Seventy minutes that changed my life

 

It was early September. Jeff Newman and I met at 6:30 in the morning every two weeks at the base of Camelback Mountain, a ten-minute drive from my home at 4339 North 39th Street. We would climb up and down the Mountain, never reaching the top, talking and sharing.

Confusion or denial?

This time I told Jeff, “I don’t know whether or not I’m really confused or I’ve already made a decision that I don’t want to admit to myself. It’s about my relationship with my wife Yuko. Would you just listen to me talk, give me feedback and ask questions, to help me get my head clear?” Jeff had been the best man at my wedding to Yuko on March 20 of 1993, as I had been his best man at his wedding years earlier. “Of course,” he said.

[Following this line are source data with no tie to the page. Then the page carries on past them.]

Genes (1189): HSBP1L1, TNFAIP3, SLC7A8, P4HTM, EPN3, PER2, ASAP3, PCNX1, GPD1L, VGLL3, THBS2, CD14, ELOVL4, LIF, PSIP1, CENPH, PTPRU, CLMN, EMP1, CXCL10, SLIT2, RCOR2, PADI2, ABLIM3, PLAAT3, TARS3, KLHDC7B, AMPD3, MAFB, CDSN, CDCA8, KRT7, SLC44A2, IFIT1, PPARD, MEOX1, CDC20, A2ML1, KRT19, PELI3, MCAM, MAOA, CALML5, LMO7, BST2, THSD1, GRAMD1C, CLDN17, ADRA1B, AREG, PAOX, EBP, GABRP, PIM1, COL4A6, TPST1, FXYD5, GPR37L1, HID1, SH2B2, SPNS2, DOCK5, FICD, SOCS3, ZBED3, WNT7A, P2RY2, CD274, PLPP2, TRIML2, NAALADL2, MT1M, ZP4, GDPD3, SCNN1A, TMEM107, SERPINB7, LY6D, FERMT2, C1orf74, ITPKC, MFSD6L, SLC7A5, SLC3A2, SPSB1, TUBB3, ID1, MARCKSL1, TFCP2L1, RHCG, ANXA9, MSMO1, SAA2, PLAUR, KRT31, LMNB2, PCYOX1L, CRYBG2, VAV3, DNAJB9, CEACAM6, TACSTD2, MESP1, ADAMTS6, ADAMTSL4, WFDC12, CCNB2, KCNMA1, CBS, FA2H, SPANXN5, TLR3, PSG5, BNIPL, RARRES1, TMEM158, OBSL1, NUSAP1, TTYH1, RAB25, GINS1, SYTL2, PSG8, TMEM117, LGALSL, RTN4RL1, EPHX2, NLRP10, FOSL1, PLA2G7, SERPINB9, CRYL1, JMJD7-PLA2G4B, ETS1, HCAR3, RASL11B, H4C13, ANO8, GPNMB, SAMD9, CEP55, SERPINB10, H1-1, SLC8A1, BNIP3L, BBC3, EDN1, GLUL, MGARP, GSTA4, H2AC19, CLMP, SLC6A9, LAYN, ART4, IFIT3, WFDC5, NECTIN4, CDCA2, BRCA1, KLK6, C2CD2L, SLC39A2, MMP9, PTGS2, AFAP1L1, PLAAT5, SAMD12, KCNN4, PRKCA, PRICKLE4, CASTOR1, KRT23, KLK5, IFIT2, CISH, GRPEL2, FBXO32, IGFBP3, IFT38, LSR, IL6, ADAM19, CTNNAL1, CEBPA, NEURL1B, FZD2, ODC1, ARID3B, NOXA1, SNAI2, DNAJC3, GRB10, RSRP1, GALT, PSG1, AQP3, CRABP2, CA12, OSBP2, AURKB, OR7C2, PPP1R3C, VAX2, CASZ1, UBE2C, ATOSA, ABCD1, BICDL2, HMGCS1, TM7SF2, TYMS, DST, RNF208, SLC25A23, PDGFA, ADAM8, MICALL2, CCNB1, ADORA2B, BUB1B, CCL20, NSG1, COL13A1, PTPRE, TOM1, CAST, CXCL16, SH3TC1, PRB2, GCHFR, TMT1A, FKBP5, CEACAM7, MAL2, IRF6, VSIG10, MCM2, PSG3, STX19, DEFB103A, SALL4, TNC, CAND1, SCN4B, LIMCH1, SERPINB2, FASN, ID3, NFKB2, IRAG1, KIFC1, CALB1, TMEM63C, TIMELESS, G0S2, LIPH, TNNI2, CYB5R1, PCDHGA8, ANKRD35, AKAP12, GUCY1A1, NCCRP1, IL4I1, RAB42, DNAJC6, TTC8, HSD17B2, FSIP1, HES5, TPD52, CREB5, IGFL1, NR4A3, KREMEN2, ANTXR2, DEPDC1B, JDP2, H1-5, RRAD, NLRP3, MX2, H2BC13, GULP1, CAMK2N1, TMEM184A, TMEM131L, DLG1, NRP2, TSC22D3, PBK, TRPC6, SLC44A3, MAPRE2, PLEKHA7, TMEM201, PTGS1, NCEH1, LMO2, TRAF1, CGN, SPTLC3, COL5A2, GRB7, MYB, PTGES, SNPH, TNS4, TRIP13, CLDN4, S1PR5, NFE2, KRT80, GMNN, HMMR, KITLG, HOXA7, IL20, TCP11L1, H2AC7, CCNA2, CENPM, VASN, MRGPRX3, TEDC2, S100A8, CLIP4, PLEKHH3, FOXA1, SH3KBP1, DENND2D, PHGDH, MACC1, MANSC1, FAM241A, LIMS2, H2BC12, PAQR7, KCNS1, EREG, TRIB3, DHRS3, CIT, ZNF185, FADS2, EPB41L5, ALDH1A3, COL12A1, LRRC8C, DCUN1D3, ACSS2, TNNC2, ADGRF1, SCD, RAB3IP, KIF15, TMEM121, SYNGR1, MISP, SATB1, BTG1, SFRP1, KLK8, IL36RN, HBEGF, MCM7, PSCA, TRIM22, IL7R, SPRR2F, MYRFL, KCNG1, PLAC1, TEF, VEGFC, ZNF469, SCNN1D, ADAMTS4, EMP2, PARD6B, STEAP4, CLDN7, IL17RE, TMEM79, MT1E, CTSC, ABTB2, COL7A1, MUC16, RASA3, NANOS1, TMPRSS11B, PCDH7, B3GALT4, CXCL2, NFKB1, CDC45, THEM6, MSH6, NGEF, LRRC20, FAT2, PLCD1, INPP5D, NFIL3, ADAMTS14, DSC2, SCEL, CLU, CDCA7, AUTS2, RADX, PLAAT4, LANCL3, FUT7, PDCD4, IVNS1ABP, DGAT2, BHLHE41, HSPB8, SPRR1A, EDN2, SOD3, ARHGEF10L, ADRB2, CTSV, PPL, UCN2, HSH2D, RBP7, ATP6V0E2, ASPRV1, RFX2, ERBB3, CHIC2, PLBD1, TNFRSF10C, DLG3, NCAPG, GINS2, FHIP1A, EFNA1, MYBL1, COBL, FBXW10B, TJP3, LGALS7, TCOF1, LARGE2, TNRC6C, IVL, SOCS1, PKIB, MUC1, SCG5, SAMD4A, KRT16, MAP2, LIPE, SCD5, PHACTR3, NDRG1, QPRT, WDR35, H2BC21, CDCA3, LMCD1, LRCH4, PIGZ, KRT13, MPP1, NT5M, C6orf132, SEMA3A, KLK13, ZDHHC21, ABCA12, SERPINB13, GSAP, BSPRY, VILL, TMEM187, SLC43A2, PLEKHN1, TRIM2, ID2, COL4A1, IFFO2, PHLDA2, FBP1, ACVR1C, TMPRSS11F, APH1B, MALL, STAR, CXCL6, NCOA7, OSMR, KPNA7, KLK7, CRCT1, PROM2, EPB41L1, HMOX1, CYB5R2, NOXO1, CSPG4, PSAT1, S100A7A, ITGB8, CXCL3, NEBL, RAB17, SOD2, SPRR2E, GGT6, MMP12, EGR1, UNC13D, RTP4, TCHH, PPP1R15A, GOLGA7B, FLRT3, PRDM1, S1PR1, ARHGEF4, C1QTNF1, PSG2, SIGLEC15, IL24, UPK1B, LYLDT1, SLC27A2, ZNF837, CXCL14, HS3ST2, B3GNT3, NCF2, NNMT, PLEKHA6, CHST2, CBX6, CCDC80, TCHHL1, TTC12, CSRP2, PRXL2A, TAGLN, CCDC85B, UCHL1, RTKN2, XBP1, CFLAR, GRHL3, C15orf62, MYC, CHAC1, SERPINE2, SLC2A4RG, SLC27A1, TMC7, LCE3D, CTSH, BIRC3, OSBPL7, CXXC5, TPX2, LYRM9, APLN, KRT34, TXNIP, BDKRB2, SYNPO2L, SEMA7A, HTRA1, GRAMD2B, MAB21L4, NFKBIZ, GDF15, H4C3, H2BC17, DUSP10, THRA, NOTCH3, ZC3H12A, PRSS22, ZNF395, PLEKHG4, RNASE7, KCTD11, RIN1, GSDMA, SPRR2G, CFAP251, TMEM63A, FERMT1, ROBO4, HSPA5, NR2F6, TMC5, CCDC3, E2F2, TMTC4, IL1R2, CTSL, DSCAM, SPC25, KRT78, SMPX, ANKRD22, MINDY1, DLK2, SLC2A12, ATP2C2, VSIR, RHOV, PRSS27, TOM1L2, NAV3, COXFA4L3, DSG3, PBX1, MAFK, GJB4, VNN1, SPRR2D, FOXQ1, CDKN3, TMEM217, BID, SLC36A1, LIG1, LAMA1, ANKRD37, PLEKHA4, LXN, INHBA, ITPRIP, ASB13, KLHDC8B, P2RY6, OSCP1, DKK3, RNF39, CLCF1, WDR45, LRATD1, MAFF, CST6, ANKMY1, MNS1, PCNA, RAB7B, SLAMF7, SPINK5, ATF3, LOX, NRARP, MT1B, S100P, ZDHHC11, HOPX, TMEM139, PLAT, TCF15, SERPINB1, RHPN1, TJP2, SAMD10, RUNX3, SORT1, LYPD5, GLIPR2, METRNL, RAD54L, ZNF165, NGFR, GALK1, CWH43, DOCK4, ROPN1, MT1X, PLA2G4D, DENND2C, MMP10, DTL, TMPRSS4, SYT17, PSRC1, SAMD9L, MVD, RASA1, BIRC5, TMEM200A, DUSP1, MMP15, GBP2, EFR3B, PRR15L, FXYD3, GPRC5A, SPRR3, ZNF750, WFDC2, NIPSNAP1, ARHGEF2, NPEPPS, ROR1, PODXL, PNLIPRP3, KIF2C, DAPP1, IFIH1, HADH, HJURP, IRF7, TM4SF1, RASSF5, IRAK2, GALM, OXTR, NUAK2, ACP5, IGF2, C1orf116, C3, GALNT5, GABRE, FAM161A, PLLP, H2AJ, IL1RN, ZSWIM4, NBEAL2, RMI2, HSPA13, SALL2, SMOX, APOBEC3A, CYB5B, IL20RB, KCNK1, RABEPK, TRAIP, DEPP1, KANK4, CCDC34, KLK12, SERPINB8, PTTG1, SACK1E, IL1B, HPDL, NDRG2, SNCA, NR1D1, MUCL1, PARP9, ABHD4, STRA6, TMPRSS11E, TLR1, KRT33A, ALOX15B, TMCC3, TMPRSS13, DOK7, SEMA3C, PRC1, FILIP1L, APOL2, LLGL2, TMPRSS11D, SLC16A5, PKP1, HMGB2, MXD1, CAMKK1, MT1A, IL33R, C1QTNF6, CSF2, CENPF, CBX7, XK, GAB2, MYO5B, MYCN, PTPRC, BMAL2, MAD2L1, PRRT3, KLK14, SPRR1B, DLL1, CACFD1, STAT5A, FDFT1, CTH, ACKR3, MUTYH, PARP10, ITGB7, CNPY4, FADS1, ORAI3, SERPINA3, BMAL1, TNFSF9, PCDH1, PGM3, CLIC4, HES4, PIF1, TMEM45B, EPHB3, ACP3, PRR7, CXCL1, TUBE1, H2BC5, FGFBP1, SKP2, KRT37, NEIL1, MEIS2, TOP2A, SPRR2A, NFKBIA, IL32, PADI1, PKMYT1, IL13RA2, EFS, S100A7, PNMA8A, NOL4L, EYA1, KIF14, ST6GALNAC2, JAG2, ULBP2, STXBP6, SESN2, CCL3, OLFML2A, TENM2, PANX1, FAM221A, IDI1, HS3ST1, WNT10A, ICAM1, PRSS8, SNN, RND3, CMPK2, RRM1, KLK10, P3H4, CD55, CLIC3, IFNK, KLHDC9, MTHFD2, SGPP2, ITPRID2, H1-0, REEP6, DHRS11, SULT2B1, HCAR2, MROH6, SLC39A8, OCLN, LMNB1, NREP, SPARC, RASD1, KPRP, INSIG1, HAS2, ISG20, GJA5, PRSS23, UNC93B1, ZC4H2, FAM25A, FAM107B, HSPB3, CNFN, KLHL22, LBH, HES2, TPPP, ABCA7, TBC1D3G, CFD, TMEM125, TMEM97, VGLL1, KLK4, GAD1, ECM1, SYNE4, ACAT2, CDC7, CD24, GPR68, MND1, PRIM1, GAST, WNT7B, SLC7A11, DBP, MYO5C, CMTM3, CLTRN, SNCG, SLC37A2, AMIGO2, PI3, ADAMTS1, DHCR7, THBS1, LYST, SPINT1, GLRX, CRB3, IL1A, UNG, CHRNB1, GJB2, HRK, ESM1, FUT3, IL18RAP, MX1, GOLT1A, SLC15A1, CYP4F3, VEGFA, VWF, GPRIN2, COX7A1, RECQL4, LRAT, TGFBI, MCM3, RAB11FIP1, HERPUD1, CLDN1, TROAP, LGR4, ANK3, NUDT6, PER1, P3H2, FAM167A, CD200, MMP3, FHOD3, TEDC1, CRACDL, VTCN1, MFSD6, GSN, RSAD2, SP6, MARCO, ARHGAP25, CCL4, USP18, TMEM80, MAST4, TRERF1, CCDC8, ZNF462, C1orf226, ARHGEF15, UGT2A1, LZTS2, OVOL1, H1-2, PIK3C2B, SLC2A5, DLGAP5, SLC6A14, GPSM2, ABHD8, NCALD, ETS2, GRHL1, CEACAM3, FUT2, H1-3, KDM7A, BMP2, TMEM132A, CERCAM, RAB26, SLC5A1, CAND2, IL23A, AGPAT5, CENPP, ANKS6, DHCR24, ZMIZ2, TMEM86A, CSGALNACT2, SLITRK6, GGTLC2, HSD3B7, SLC25A10, MT1H, NUTM2A, ARHGAP23, ARRDC3, PBXIP1, APCDD1, HNRNPDL, CCL5, PALLD, TGM1, PCYT2, FST, ADA, NDRG4, SLPI, MUC15, S100A4, ARL4C, CEACAM1, EHD3, RIMKLB, NEK6, GBP1, NR1D2, BEX3, LYPD1, SIRPB1, MMP24, PPP2R5B, BAMBI, IL36G, SACK1D, KRT8, GLS, CCDC149, KIAA0513, LCP1, ASNS, AJAP1, HMGCR, RAC3, CKAP2, DRAM1, CYSRT1, H4C4, CDC42BPG, NUPR1, SHF, ELL3, GPT2, ITGA2, GCOM1, C6orf15, CXCL8, VSNL1, SERPINE1, H2AC8, TDRD7, CDC42EP4, ABLIM2, ULBP1, RAB3A, CIART, TCF4, KIF20A, ACSF2, NTSR1, MAL, ARHGAP22, MUC20, CCND1, SLC29A1, NLRX1, SPOCD1, ASIC1, CKAP2L, PID1, TRIM63, TMED7-TICAM2, WNT5A, EMP3, MYLK, CORO1A, RAB15, ELOVL6, TSPAN1, H4C2, TNFAIP2, KRT4, SAPCD1, ASB9, TTK, EEF2K, KIF23, TMEM229B, STC2, CAPN14, MVK, MOB3B, STYK1, CCNA1, SMPDL3B, IQCK, MCM6, MAP3K8, ATP9A, KLK11, ABL2, NRG1, KCNJ15, NCAPD2, KIF13B, EPPK1, ELF3, LRRC73, IKZF2, MMP1, S100A9, IFI44, DEFB4A, SLC1A4, NDC80, TNF, NPM3, AGR2, LEMD1, SBSN, PCSK9, PACSIN1, EPB41L4B, LZTS1, SLC39A14, SPINK6, ERICH5, ADGRF4, SPIRE2, D2HGDH, INSIG2, SPRR2B, C3orf52, ZNF365, CCDC74B, SLCO4A1, ZC3H12C, PNPLA3, SDCBP2, BMP6, LCE3E, SLC7A2, PMAIP1, KRTDAP, EMILIN2, ACSL1, FZD10, PHLDB1, LCN2, CKB, LSS, RGS2, HSPA2, GINS4, DHFR, SH2D5, CDKL5, CDK1, TIMP2, NASP, ANXA11, RELB, EPS8L1, ATP12A, ADIRF
Column: pcbi.1004256.s022.xlsx-super_dynamic-Gene; pcbi.1004256.s022.xlsx-Go_analysis-Gene
Caption: was isolated, and expression profiles were measured using Agilent microarrays [3] (Fig 1A and **S1 Table**)  Gene expression changes during calcium-induced differentiation of human primary keratinocyte stem cells and GO analysis.(XLSX)  Click here for additional data file
Paper: PMC9283442
Gene lists read by software from the paper's tables and supplementary files (Rummagene). Names were converted to human gene symbols, whatever the organism studied; row order is not kept.

Column: 41598_2022_16219_MOESM1_ESM.docx-4-Genes
Caption: with their fold-change compared to normal brain tissues can be found in Supplementary Table **S1**  Supplementary Information
Genes (6): TGIF2 SMAD7 ZEB1 STAT3 FGFR1 CDK6
Column: media-14.xlsx-SuppTable11c_EndoCTEvCtrl-Gene
Genes (782): A2M, ABCA1, ABCB1, ABCC4, ABCD3, ABCG2, ACER2, ACER3, ACOX1, ACSL5, ACTN1, ACVR1, ADAMTS9, ADD1, ADGRL4, ADIPOR2, AFDN, AFF1, AFF3, AGFG1, AGTPBP1, AHNAK, AKAP12, AKAP13, AKT3, ALG13, ALPK1, ANGPT2, ANGPTL4, ANKIB1, ANKRD10, ANKRD12, ANKRD13C, ANKRD17, ANKRD28, ANKRD33B, ANKRD37, ANKRD44, ANKS1A, ANO2, ANO6, ANXA2, AP3S1, APBB2, APOLD1, ARAP2, ARB2A, ARFGEF1, ARFGEF2, ARHGAP26, ARHGAP29, ARHGEF12, ARHGEF7, ARID1A, ARID1B, ARID4B, ARL17B, ARL5B, ARMC8, ARMCX4, ARRDC3, ASAP1, ASH1L, ASRGL1, ATAD2B, ATF2, ATF6, ATG2B, ATP11A, ATP11B, ATP1A1, ATP1A2, ATP7B, ATP9B, ATXN2, AUH, AVL9, B2M, BABAM2, BACE2, BACH1, BAZ2B, BBS9, BCAR3, BCR, BHLHE40, BIRC6, BNIP3L, BPTF, BRAF, BRD4, BRWD1, BRWD3, BSG, BST2, BTAF1, BTBD9, BTG2, C1GALT1, C1orf54, CA4, CADPS2, CALM1, CAMK2D, CAMTA1, CARHSP1, CAST, CCN1, CCNH, CCNL1, CCNT2, CCNY, CCSER1, CD109, CD320, CD46, CD55, CD59, CD99, CDC27, CDC42BPA, CDKAL1, CDKN1A, CDYL2, CEBPD, CELF1, CELF2, CEP112, CERK, CFH, CFLAR, CHD1L, CHD6, CHIC2, CHKA, CHSY1, CLASP1, CLDN5, CLEC16A, CLINT1, CLIP1, CLOCK, CMIP, CMTM8, CNKSR3, CNOT2, CNOT6L, CNTNAP3B, COL18A1, COP1, COX4I1, CP, CPD, CPNE8, CPSF6, CPT1A, CRBN, CREM, CRIM1, CRTC3, CRYBG3, CSNK1A1, CSNK1G3, CTNNA1, CTNNA2, CTTNBP2NL, CUX1, CWF19L2, CXCL12, CYLD, DAP, DARS1, DCAF6, DCLK1, DDX17, DDX5, DENND1A, DENND3, DENND4A, DENND4C, DEPP1, DERA, DGKH, DHRSX, DLG1, DMXL1, DNAJB1, DNAJC1, DNM2, DOCK1, DOCK6, DOCK9, DPYD, DYM, DYNC2I1, DYNLL1, DYRK1A, EBF1, ECE1, ECPAS, ECT2, EDN1, EGFL7, EGFR, EGLN1, EIF1, ELF2, ELK3, ELL2, ELMO1, ELOVL7, EMCN, EMP1, EMP2, ENSA, EPB41L4A, EPS15, ERC1, ERG, ERO1A, ESYT2, ETS1, ETV6, EVA1C, EXOC2, EXOC4, EXOC6B, FAM135A, FARP1, FAT4, FBXL17, FBXL20, FBXL5, FCHO2, FER, FGD5, FKBP1A, FKBP5, FLT1, FMNL2, FN1, FNDC3B, FOSL2, FOXO1, FRY, FTH1, FTO, FYN, FZD6, GADD45B, GALNT15, GALNT18, GAPDH, GBE1, GCC2, GFOD1, GGT5, GIGYF2, GJA1, GLIS3, GNA13, GNAQ, GOLGA4, GPATCH8, GPCPD1, GPM6A, GPR85, GRAMD2B, GRB10, GRM3, H2AC6, HACE1, HDAC4, HDAC8, HEG1, HERC1, HERC4, HERPUD1, HGSNAT, HIF1A, HIF3A, HILPDA, HIPK3, HIVEP1, HIVEP2, HNRNPC, HOOK3, HSP90AA1, HSP90AB1, HSPA1A, HSPA1B, HSPA8, HSPB1, HSPE1, HSPH1, HYCC1, ICA1, ID1, ID3, IER2, IFI16, IFI27, IGFBP3, IL18R1, IL33R, IL4R, IQSEC1, IRAK3, ITCH, ITGA1, ITGA2, ITGAV, ITM2A, ITM2B, ITPR2, JAK1, JAK2, JMJD1C, JUN, KALRN, KANSL1, KAT6A, KCNMB4, KCTD8, KDM4C, KDM6A, KIAA1549, KIF1B, KMT2A, KMT2C, KMT2E, LAMA4, LAMA5, LCORL, LDB2, LDLRAD3, LEPR, LIMS1, LMBR1, LMO2, LPP, LRBA, LRCH1, LRP11, LRRC32, LRRC8B, LRRFIP1, LRRFIP2, LSS, MAGI3, MAN2A1, MAP2K4, MAP2K5, MAP3K20, MAP3K5, MAP3K8, MAP4K3, MAP4K5, MAPK14, MARCHF3, MARCHF6, MARCHF7, MBD5, MCC, MCL1, MCPH1, MCTP1, MDM2, MDM4, MECP2, MED13, MED13L, MEF2A, MERTK, METTL15, MFAP3, MGAT4A, MGAT5, MIA2, MID1, MIER1, MON2, MOSMO, MPDZ, MRTFB, MSI2, MT-ATP6, MT-CO1, MT-CYB, MT-ND2, MT-ND3, MT-ND4, MT1X, MT2A, MTA3, MTHFD1L, MTUS1, MYEF2, MYH9, MYO1E, MYO6, MYO9A, MYOF, N4BP2L2, NACC2, NALF1, NAMPT, NAP1L1, NAV2, NBAS, NCALD, NCKAP1, NCOA7, NCOR1, NDUFAF2, NDUFV2, NEBL, NEDD4, NEDD9, NEK3, NEK7, NET1, NF1, NFAT5, NFIB, NFKBIA, NGLY1, NHERF2, NIPBL, NKTR, NLK, NOSTRIN, NPAS2, NPC1, NPEPPS, NPIPB5, NR3C2, NR4A1, NRG3, NUCKS1, NUP98, NXN, ODF2L, OGA, OGT, OSMR, OXR1, P4HA1, PABPC1, PAM, PAPOLA, PAPSS2, PARP14, PARP4, PARVB, PCCA, PCGF5, PCNX1, PDCD6IP, PDE10A, PDE8A, PDK4, PDS5A, PDS5B, PDZD2, PEAK1, PECAM1, PELI1, PELI2, PHC2, PHC3, PHF10, PHF21A, PHIP, PHKB, PHLPP1, PIAS1, PIAS2, PIBF1, PICALM, PIGN, PIK3C2A, PIK3C3, PIK3CA, PIK3R3, PIP4K2A, PITPNC1, PITPNM2, PKP4, PLCB4, PLEKHA7, PLEKHG1, PLIN2, PLOD2, PLPP1, PLPPR4, PLSCR1, PLSCR4, PLXNA2, PNISR, PON2, PPARD, PPM1B, PPP1R12B, PPP2R2A, PPP2R5C, PPP3CA, PPP3CC, PPP4R1, PPP6R3, PRKAG2, PRKCA, PRKCE, PRKD3, PRKN, PRKX, PRSS23, PSMA7, PSMF1, PSPC1, PTAR1, PTBP2, PTGDS, PTK2, PTMA, PTN, PTPN12, PTPN14, PUM2, PXN, RAB1A, RAB21, RABEP1, RABGAP1, RAI14, RALGAPA2, RAMP2, RAP1A, RAP1B, RAPGEF1, RAPGEF4, RARS2, RASA2, RASGRF2, RB1CC1, RBM17, RBM25, RBM26, RBM33, RBM6, RBMS1, RBMS2, RBMS3, RBPJ, RC3H1, RCOR3, REEP3, RELL1, RERE, RERGL, REV3L, RFTN1, RFX3, RGS5, RICTOR, RIMKLB, RIMS2, RIN2, RNF115, RNF144B, RNF145, RNF19A, RNF217, RPGR, RPL36, RPS19, RPS6KA2, RPS6KA3, RPS6KA5, RPS6KC1, RTTN, RUNDC3B, S1PR1, SASH1, SAT1, SBF2, SCAF11, SCAPER, SCARB1, SCMH1, SDK1, SEC14L1, SEC24B, SEMA6A, SEMA6B, SENP5, SENP7, SERINC5, SERPINB6, SESTD1, SETD5, SFMBT2, SGMS1, SGPP2, SH3BP4, SH3D19, SH3GL1, SIK3, SIPA1L2, SKAP2, SLC16A1, SLC16A6, SLC19A3, SLC1A1, SLC1A2, SLC22A23, SLC26A2, SLC2A1, SLC30A7, SLC35F5, SLC38A2, SLC38A5, SLC39A10, SLC4A7, SLC5A4, SLC6A1, SLCO1A2, SLCO3A1, SLCO4A1, SLMAP, SMAD6, SMAD7, SMAP1, SMARCC1, SMC5, SMG6, SMURF2, SNX25, SNX29, SNX9, SOCS3, SOD2, SORBS1, SORBS2, SORT1, SPAG9, SPC25, SPIDR, SPIRE1, SPOCK2, SPOCK3, SPPL3, SRP14, SRPK2, SRSF11, SSBP2, SSH1, SSH2, ST6GAL1, ST6GALNAC3, STAG1, STARD13, STARD4, STAT3, STAU2, STK24, STK3, STRN3, STX12, STXBP6, SULF2, SUMF1, SUSD6, SVIL, SWAP70, SYNE1, SYNE2, SYTL4, TAF1, TAF15, TANK, TBC1D1, TBC1D22A, TBCD, TBCK, TCF12, TCF7L2, TEAD1, TENT2, TFRC, TGM2, TIE1, TIMP3, TLE4, TLK1, TLK2, TMED10, TMEM123, TMEM131, TMEM165, TMEM87B, TMSB4X, TNFSF10, TNKS, TNPO1, TNRC6B, TNS1, TPM1, TPM3, TRIM22, TRIM38, TRIO, TRIP12, TSHZ1, TSHZ2, TSPAN14, TTBK2, TTC17, TTLL5, TUBB6, U2SURP, UACA, UBA6, UBE2D3, UBE2E2, UBE2H, UBE2K, UBE2R2, UBQLN1, UBR1, UBR2, UBR3, UBR4, UBR5, UPP1, USP15, USP24, USP3, USP32, USP34, USP47, USP53, USP9X, UTY, UVRAG, VAPA, VGLL4, VIM, VMP1, VPS13B, VPS13C, VPS13D, VTI1A, VWF, WAC, WDFY3, WDR11, WNK1, WSB1, WTAP, WWP1, WWTR1, XAF1, XRN1, XRN2, YBX3, ZBTB38, ZC3H6, ZFPM2, ZFYVE28, ZMYM2, ZMYND8, ZNF148, ZNF207, ZNF292, ZNF451, ZNF609, ZNF638, ZNF644, ZNF718, ZNF721, ZSWIM6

Jeff was great at listening and asking questions

We climbed Camelback, mostly with me talking and sharing. Jeff asked some good, non-judgmental questions regarding the ongoing unhappines and conflicts I was having in my relationship with Yuko.

Confronting "being a good guy"

Yuko and I had gone to several counselors. We’d tried to work things out. At one point, several months earlier, I had asked her, “Yuko, you’re not happy with me. Why haven’t you asked for a divorce?” Yuko, according to her Sukyo Mahikari religion and also influenced by Buddhism, replied, “If I divorce you, I will have to pay for it in my next lifetime. Even though I’m suffering in this life, I know I must stick with it to learn something important for my next life.” It would have been so nice and easy for me if Yuko had “left me,” but I was having to confront head-on my identity as a good guy by initiating the separation and divorce: “Good guys don’t leave their wives.”

"I can see clearly now..."

By the time we had climbed up and down, it was 70 minutes later and I had made a clear decision. I was going to separate from Yuko and get divorced.

I was so happy. I knew there was a ton of stuff to work out to get everything finished. But I was complete. My relationship with Yuko as her husband was over. 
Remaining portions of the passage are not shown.